And his gifts extend beyond plotting. His characters are called Criorcan Mulqueeny and Screamo the Clown and Scientifico Greenlimb and Wolf Gladish and State Attorney Foxhart Cubycheck, and he writes titles like Finger, Finger!, The Yellow Zuri, The Amazing Web, Find the Clock, and The Face of the Man From Saturn.

Even at the level of simple prose, he’s entirely helpless. Here’s a typical passage from The Case of the 16 Beans:

The door now opened, revealing, as it did so, a strange figure — a half-man, no less, seated on a “rollerskate” cart! — framed against the bit of outer hallway. But no ordinary half-man this, for he was a Chinaman; quite legless, indeed, so far as the presence of even upper leg stumps went; but amply provided with locomotion, of the gliding kind, anyway, in the matter of the unusually generous rubber-tired wheels under the platform cart.

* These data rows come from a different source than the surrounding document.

target_model_Cluster22_nrps (kaist-sbml/gem): Citric Acid Cycle
Organism: an organism or community that the file does not name
10 reactions and 23 genes.

1. fumarase (FUM), EC 4.2.1.2
   H2O + Fumarate <-> L-Malate  (cytoplasm)
   Genes: SAP1_RS16740 or SAP1_RS07070

2. malate dehydrogenase (MDH), EC 1.1.1.299, 1.1.1.37
   L-Malate + Nicotinamide adenine dinucleotide <-> Nicotinamide adenine dinucleotide - reduced + H+ + Oxaloacetate  (cytoplasm)
   Genes: SAP1_RS17835

3. citrate synthase (CS), EC 2.3.3.1, 2.3.3.16, 2.3.3.3
   H2O + Acetyl-CoA + Oxaloacetate -> H+ + Citrate + Coenzyme A  (cytoplasm)
   Genes: SAP1_RS27575 or SAP1_RS12705 or SAP1_RS27575 or SAP1_RS12705 or SAP1_RS20015

4. aconitase (half-reaction A, Citrate hydro-lyase) (ACONTa), EC 4.2.1.3
   Citrate <-> cis-Aconitate + H2O  (cytoplasm)
   Genes: SAP1_RS11870

5. aconitase (half-reaction B, Isocitrate hydro-lyase) (ACONTb), EC 4.2.1.3
   H2O + cis-Aconitate <-> Isocitrate  (cytoplasm)
   Genes: SAP1_RS11870

6. isocitrate dehydrogenase (NADP) (ICDHyr), EC 1.1.1.42
   Nicotinamide adenine dinucleotide phosphate + Isocitrate <-> Nicotinamide adenine dinucleotide phosphate - reduced + 2-Oxoglutarate + CO2  (cytoplasm)
   Genes: SAP1_RS37165

7. 2-Oxogluterate dehydrogenase (AKGDH), EC 1.2.1.52, 1.2.4.2, 1.8.1.4
   2-Oxoglutarate + Coenzyme A + Nicotinamide adenine dinucleotide -> Succinyl-CoA + CO2 + Nicotinamide adenine dinucleotide - reduced  (cytoplasm)
   Genes: (SAP1_RS31105 and SAP1_RS15505) or (SAP1_RS03860 and SAP1_RS37835 and SAP1_RS31105) or SAP1_RS17345 or SAP1_RS31110 or SAP1_RS03860 or SAP1_RS11350

8. succinyl-CoA synthetase (ADP-forming) (SUCOAS), EC 6.2.1.5
   ATP + Succinate + Coenzyme A <-> Succinyl-CoA + Phosphate + ADP  (cytoplasm)
   Genes: (SAP1_RS17910 and SAP1_RS09625 and SAP1_RS17905 and SAP1_RS09620) or (SAP1_RS17910 and SAP1_RS09625 and SAP1_RS17905 and SAP1_RS09620)

9. 2-Oxogluterate dehydrogenase (NADP via ferredoxin) (AKGDH2)
   2-Oxoglutarate + Nicotinamide adenine dinucleotide phosphate + Coenzyme A -> CO2 + Nicotinamide adenine dinucleotide phosphate - reduced + Succinyl-CoA  (cytoplasm)
   Genes: (SAP1_RS25240 and SAP1_RS25245) or (SAP1_RS08030 and SAP1_RS25240 and SAP1_RS25245)

10. Citrate lyase (CITL), EC 4.1.3.6
   Citrate -> Oxaloacetate + Acetate  (cytoplasm)
   Genes: SAP1_RS31910
- L-arabinose [extracellular] + ATP [cytoplasm] + H2O [cytoplasm] => ADP [cytoplasm] + L-arabinose [cytoplasm] + H+ [cytoplasm] + phosphate [cytoplasm]. L-arabinose transport via ABC system (EC 3.6.3.17), encoded by g.2008.peg.1125.
- L-arginine [extracellular] + ATP [cytoplasm] + H2O [cytoplasm] => ADP [cytoplasm] + L-arginine [cytoplasm] + H+ [cytoplasm] + phosphate [cytoplasm]. L-arginine transport via ABC system (EC 3.6.3.21), encoded by 525328.4.325_30.peg.
- L-aspartate [extracellular] + H+ [extracellular] <=> L-aspartate [cytoplasm] + H+ [cytoplasm]. L-aspartate reversible transport via proton symport, no gene assigned.
- calcium(2+) [extracellular] + H+ [cytoplasm] => calcium(2+) [cytoplasm] + H+ [extracellular]. Calcium transport via proton antiport, irreversible, no gene assigned.
- Cadmium [cytoplasm] + H+ [extracellular] + potassium [extracellular] <=> Cadmium [extracellular] + H+ [cytoplasm] + potassium [cytoplasm]. cadmium transport out via antiport, reversible, encoded by g.2008.peg.725.
- potassium [extracellular] <=> potassium [cytoplasm]. potassium transport via uniport reversible (facilitated diffusion), no gene assigned.
- H+ [extracellular] + potassium [extracellular] + Zinc [cytoplasm] <=> H+ [cytoplasm] + potassium [cytoplasm] + Zinc [extracellular]. Zinc transport out via antiport, encoded by g.2008.peg.725.
- ATP [cytoplasm] + H2O [cytoplasm] + Zinc [extracellular] => ADP [cytoplasm] + H+ [cytoplasm] + phosphate [cytoplasm] + Zinc [cytoplasm]. zinc transport via ABC system (EC 3.6.3.5), encoded by g.2008.peg.741 and (g.2008.peg.528 or g.2008.peg.945) and (g.2008.peg.488 or g.2008.peg.500).
- ATP [cytoplasm] + L-cysteinylglycine [extracellular] + H2O [cytoplasm] => ADP [cytoplasm] + L-cysteinylglycine [cytoplasm] + H+ [cytoplasm] + phosphate [cytoplasm]. L-cysteinylglycine transport via ABC system, encoded by g.2008.peg.742 or g.2008.peg.344 or g.2008.peg.897 or g.2008.peg.435.
- CO2 [extracellular] <=> CO2 [cytoplasm]. CO2 Transporter via Diffusion, no gene assigned.
- cytosine [extracellular] + H+ [extracellular] => cytosine [cytoplasm] + H+ [cytoplasm]. cytosine transport in via proton symport, encoded by g.2008.peg.262.
- ATP [cytoplasm] + Co2+ [extracellular] + H2O [cytoplasm] => ADP [cytoplasm] + Co2+ [cytoplasm] + H+ [cytoplasm] + phosphate [cytoplasm]. Cobalt transport via ABC system, no gene assigned.
- ATP [cytoplasm] + Cu2+ [extracellular] + H2O [cytoplasm] => ADP [cytoplasm] + Cu2+ [cytoplasm] + H+ [cytoplasm] + phosphate [cytoplasm]. Copper transport via ABC system (EC 3.6.3.4), no gene assigned.
- D-alanine [extracellular] + H+ [extracellular] <=> D-alanine [cytoplasm] + H+ [cytoplasm]. D-Alanine Transport via Proton Symport, encoded by g.2008.peg.380 or (unknown gene and g.2008.peg.380).
- meso-2,6-Diaminoheptanedioate [extracellular] + ATP [cytoplasm] + H2O [cytoplasm] => meso-2,6-Diaminoheptanedioate [cytoplasm] + ADP [cytoplasm] + H+ [cytoplasm] + phosphate [cytoplasm]. M-diaminopimelic acid ABC transport, no gene assigned.
- ATP [cytoplasm] + Dextrin [extracellular] + H2O [cytoplasm] => ADP [cytoplasm] + Dextrin [cytoplasm] + H+ [cytoplasm] + phosphate [cytoplasm]. Dextrin uptake via ABC transporter, no gene assigned.
- H+ [extracellular] + D-serine [extracellular] <=> H+ [cytoplasm] + D-serine [cytoplasm]. d_Serine transport via proton symport, encoded by g.2008.peg.380.
- Ethanol [extracellular] + H+ [extracellular] <=> Ethanol [cytoplasm] + H+ [cytoplasm]. ethanol reversible transport via proton symport, no gene assigned.
- 5-Fluorocytosine [extracellular] <=> 5-Fluorocytosine [cytoplasm]. 5-fluorocytosine transport via Faciliated Diffusion, no gene assigned.
- ATP [cytoplasm] + Fe3+ [extracellular] + H2O [cytoplasm] => ADP [cytoplasm] + Fe3+ [cytoplasm] + H+ [cytoplasm] + phosphate [cytoplasm]. iron (III) transport via ABC system (EC 3.6.3.30), no gene assigned.
- Formate [extracellular] <=> Formate [cytoplasm]. formate transport via diffusion, no gene assigned.
- D-Fructose [extracellular] + Phosphoenolpyruvate [cytoplasm] => D-Fructose 1-phosphate [cytoplasm] + Pyruvate [cytoplasm]. D-fructose transport via PEP:Pyr PTS, encoded by g.2008.peg.1014 and g.2008.peg.1014 and unknown gene and g.2008.peg.1014 and g.2008.peg.817.
- galactitol [extracellular] + Phosphoenolpyruvate [cytoplasm] => Galactitol 1-phosphate [cytoplasm] + Pyruvate [cytoplasm]. Galactitol transport via PEP:Pyr PTS, encoded by unknown genes and g.2008.peg.817 and g.2008.peg.792 and g.2008.peg.14.
- ATP [cytoplasm] + D-Galactose [extracellular] + H2O [cytoplasm] => ADP [cytoplasm] + D-Galactose [cytoplasm] + H+ [cytoplasm] + phosphate [cytoplasm]. D-galactose transport via ABC system (EC 3.6.3.17), no gene assigned.
- D-Glucosamine [extracellular] + Phosphoenolpyruvate [cytoplasm] => D-Glucosamine 6-phosphate [cytoplasm] + Pyruvate [cytoplasm]. D-glucosamine transport via PEP:Pyr PTS, encoded by unknown gene and g.2008.peg.817.
- ATP [cytoplasm] + D-glucose [extracellular] + H2O [cytoplasm] => ADP [cytoplasm] + D-glucose [cytoplasm] + H+ [cytoplasm] + phosphate [cytoplasm]. D-glucose transport via ABC system (EC 3.6.3.17), encoded by g.2008.peg.1125.
- D-glucose [extracellular] + Phosphoenolpyruvate [cytoplasm] => D-Glucose 6-phosphate [cytoplasm] + Pyruvate [cytoplasm]. D-glucose transport via PEP:Pyr PTS, encoded by unknown genes and g.2008.peg.817 and unknown gene.
- ATP [cytoplasm] + L-glutamine [extracellular] + H2O [cytoplasm] => ADP [cytoplasm] + L-glutamine [cytoplasm] + H+ [cytoplasm] + phosphate [cytoplasm]. L-glutamine transport via ABC system (EC 3.6.3.21), encoded by 525328.4.233_26.peg.
- ATP [cytoplasm] + Glycyl-L-asparagine [extracellular] + H2O [cytoplasm] => ADP [cytoplasm] + Glycyl-L-asparagine [cytoplasm] + H+ [cytoplasm] + phosphate [cytoplasm]. Glycyl-L-asparagine transport via ABC system, encoded by g.2008.peg.742 or g.2008.peg.344 or g.2008.peg.897 or g.2008.peg.435.
- ATP [cytoplasm] + Glycyl-L-aspartate [extracellular] + H2O [cytoplasm] => ADP [cytoplasm] + Glycyl-L-aspartate [cytoplasm] + H+ [cytoplasm] + phosphate [cytoplasm]. Glycyl-L-aspartate transport via ABC system, encoded by g.2008.peg.742 or g.2008.peg.344 or g.2008.peg.897 or g.2008.peg.435.
- ATP [cytoplasm] + Glycerol 3-phosphate [extracellular] + H2O [cytoplasm] => ADP [cytoplasm] + Glycerol 3-phosphate [cytoplasm] + H+ [cytoplasm] + phosphate [cytoplasm]. sn-Glycerol 3-phosphate transport via ABC system (EC 3.6.3.20), encoded by g.2008.peg.207 or g.2008.peg.800 or g.2008.peg.549.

There’s even an appreciation society now, which is fortunate, because most of Keeler’s numerous works are now out of print. In 1942, the New York Times wrote, “We are drawn to the unescapable conclusion that Mr. Keeler writes his peculiar novels merely to satisfy his own undisciplined urge for creative joy.” Amen.

The First Blast of the Trumpet

The First Blast of the Trumpet Against the Monstrous Regiment of Women (1558) may be the most misogynistic screed ever written:

For who can denie but it is repugneth to nature, that the blind shall be appointed to leade and conduct such as do see? That the weake, the sicke and impotent persons shall norishe and kepe the hole and strong? And finallie, that the foolishe, madde and phrenetike shal governe the discrete and give counsel to such as be sober of mind. And such be al women, compared unto man in bearing of authoritie. For their sight in civile regiment is but blindness; their strength, weaknes; their counsel, foolishnes; and judgment, phrensie, if it be rightlie considered.

That’s ironic, because the author’s real beef was religious: John Knox opposed female sovereigns like Mary, Queen of Scots, and Mary Tudor because of their Catholicism. When Elizabeth Tudor succeeded Mary, his plan backfired — she was sympathetic to his cause, but offended at his words. Hell hath no fury.